__PROMPT__. Within the material below, locate the line with "- flp-4 (FMRF-Like" and the line with "- ceh-100 (Homeobox", then return those two lines and all lines between them, exactly as written.
================
I6 neuron
Caenorhabditis elegans, Alliance of Genome Resources curated wild-type expression

Neuron class of one pharyngeal interneuron, posterior sensory.

Identifier: WBbt:0004739
Parent terms: is a pharyngeal interneuron; part of terminal bulb

Genes expressed here (34):
- ceh-74 (Homeobox domain-containing protein): (L4 larva Ce, in situ reporter) PMID:32814896
- ceh-41 (Homeobox domain-containing protein): (L4 larva Ce, in situ reporter) PMID:32814896
- ser-7 (G-protein coupled receptors family 1 profile domain-containing protein): (Nematoda Life Stage, in situ reporter) PMID:16204223
- ceh-82 (Homeobox domain-containing protein): (L4 larva Ce, in situ reporter) PMID:32814896
- gpa-1 (Guanine nucleotide-binding protein alpha-1 subunit): (Nematoda Life Stage, in situ reporter) PMID:33378642
- ncr-1 (NPC intracellular cholesterol transporter 1 homolog 1): (Nematoda Life Stage, in situ reporter) PMID:15509773
- ceh-89 (Homeodomain-only protein): (L4 larva Ce, expression assay) PMID:32814896
- ceh-38 (Homeobox protein ceh-38;One cut domain family member): (L4 larva Ce, in situ reporter) PMID:32814896
- mir-234 (ncRNA): (adult Ce, in situ reporter) PMID:31200102; (larva Ce, in situ reporter) PMID:31200102; 2 more
- unc-9 (Innexin;Innexin unc-9): (Nematoda Life Stage, in situ reporter) PMID:19621339
- ceh-39 (Homeobox protein ceh-39): (L4 larva Ce, in situ reporter) PMID:32814896
- alr-1 (Homeobox ARX homolog alr-1): (Nematoda Life Stage, in situ reporter) PMID:16055504; (L4 larva Ce, in situ reporter) PMID:32814896
- ceh-34 (Homeobox protein ceh-34): (L4 larva Ce, in situ reporter) PMID:32814896; (Nematoda Life Stage, in situ reporter) PMID:20713707
- nlp-3 (Neuropeptide-Like Protein): (Nematoda Life Stage, in situ reporter) PMID:11717458
- egl-36 (Potassium voltage-gated channel protein egl-36): (Nematoda Life Stage, in situ reporter) PMID:9247271
- ceh-27 (Homeobox domain-containing protein): (L4 larva Ce, in situ reporter) PMID:32814896
- ceh-58 (Homeobox domain-containing protein): (L4 larva Ce, expression assay) PMID:32814896
- irx-1 (Putative iroquois-class homeodomain protein irx-1): (L4 larva Ce, in situ reporter) PMID:32814896
- glr-7 (GLutamate Receptor family (AMPA)): (Nematoda Life Stage, in situ reporter) PMID:11222641
- eat-4 (Major facilitator superfamily (MFS) profile domain-containing protein;putative vesicular glutamate transporter eat-4): (Nematoda Life Stage, in situ reporter) PMID:28238659
- F41C3.8 (MARVEL domain-containing protein): (Nematoda Life Stage, in situ reporter) PMID:11997343
- glr-8 (Ionotropic glutamate receptor L-glutamate and glycine-binding domain-containing protein): (Nematoda Life Stage, in situ reporter) PMID:33378642; (Nematoda Life Stage, in situ reporter) PMID:11222641
- ceh-44 (Homeobox protein cut-like ceh-44): (L4 larva Ce, expression assay) PMID:32814896
- frpr-18 (FMRFamide peptide receptor frpr-18): (Nematoda Life Stage, in situ reporter) PMID:27585848
- flp-4 (FMRF-Like Peptide): (Nematoda Life Stage, in situ reporter) PMID:15236235
- ceh-100 (Homeobox domain-containing protein): (L4 larva Ce, expression assay) PMID:32814896
- ric-19 (Resistance to inhibitors of cholinesterase protein 19): (Nematoda Life Stage, in situ reporter) PMID:11029035
- unc-47 (Vesicular GABA transporter): (Nematoda Life Stage, in situ reporter) PMID:27740909
- exc-7 (RRM domain-containing protein): (newly molted young adult hermaphrodite Ce, expression assay) PMID:32550450
- ceh-21 (Homeobox protein ceh-21): (L4 larva Ce, in situ reporter) PMID:32814896
- ceh-30 (Homeobox protein ceh-30): (L4 larva Ce, in situ reporter) PMID:32814896
- ceh-48 (One cut domain family member): (L4 larva Ce, in situ reporter) PMID:32814896
- spp-12 (Saposin B-type domain-containing protein): (Nematoda Life Stage, in situ reporter) PMID:22519640
- ceh-88 (Homeobox domain-containing protein): (L4 larva Ce, in situ reporter) PMID:32814896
================
__RESPONSE TO THIS TASK__.
- flp-4 (FMRF-Like Peptide): (Nematoda Life Stage, in situ reporter) PMID:15236235
- ceh-100 (Homeobox domain-containing protein): (L4 larva Ce, expression assay) PMID:32814896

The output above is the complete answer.